Editor, The News:
Re: Contract talk enough to put you to sleep (Health Care, Sept. 2).
In this article, Dr. Marco Terwiel asks the important question: Did the patients in our local hospital receive inferior anesthesia service?
He answers his question with, “Absolutely not.”
In my experience, his response to the above question is completely wrong.
A more accurate answer would be, “Yes, sometimes.”
On May 30, 1986, my 20-year-old daughter, Kari Lynn Boivin, was scheduled to have exploratory surgery due to severe abdominal pain. Kari had a well-documented history of not being able to be administered general anesthetic, but of responding well to spinal anesthetic procedure.

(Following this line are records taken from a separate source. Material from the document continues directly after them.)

Organism: Homo sapiens
Source: miEAA, MNDR precursor

microRNAs (34):
- hsa-mir-10a
- hsa-mir-126
- hsa-mir-143
- hsa-mir-144
- hsa-mir-145
- hsa-mir-146a
- hsa-mir-148a
- hsa-mir-149
- hsa-mir-181a-1
- hsa-mir-181b-1
- hsa-mir-194-1
- hsa-mir-195
- hsa-mir-199a-1
- hsa-mir-199a-2
- hsa-mir-199b
- hsa-mir-203a
- hsa-mir-205
- hsa-mir-21
- hsa-mir-210
- hsa-mir-215
- hsa-mir-221
- hsa-mir-27b
- hsa-mir-28
- hsa-mir-29c
- hsa-mir-30a
- hsa-mir-338
- hsa-mir-370
- hsa-mir-424
- hsa-mir-451a
- hsa-mir-494
- hsa-mir-509-1
- hsa-mir-513a-1
- hsa-mir-617
- hsa-mir-99a

microRNA set: Gastroesphageal reflux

Prior to her surgery on May 30, 1986, this medical history was communicated clearly from myself, Kari, Kari’s long-time family physician, the surgeon, and nurses to a family physician who had been chosen to perform the anesthetic procedure on Kari that day.
Still, my daughter died.
With the facts in mind, it seems rather obvious to state that the correct answer to another question posed by Dr. Terwiel – “ … should you be worried?”
In regards to allowing a family physician rather than a trained anesthesiologist to administer to you would be: “Yes.”
But, perhaps even more important than being worried, we should all be properly educated about an issue that is as potentially life-threatening as this.
With all due respect, Dr. Terwiel, your article indicates a lack of research into such serious questions such as, “How many people have died in Ridge Meadows Hospital at the hands of family physicians administering anesthetic?”
We know that at least one precious human life has been lost due to this exact circumstance.
I am writing this today because I do not want another family to have to be told that the issue of a family physician rather than a specialized anesthesiologist administering anesthetic to their loved one is not a concern.
I do not want another family to have to live in the horror, pain, and suffering of loosing a loved one due to a completely preventable reason.
Dr., Terwiel, perhaps after careful consideration of this true account of tragic loss of life shared with you now, you may want to change your view that “… the family physicians [that] were perfectly safe to give an anesthetic for routine procedures (and cheaper too)”.
Perhaps you may also want to change the title of your article to something more suitable, such as: “Contract talk enough to save human life.”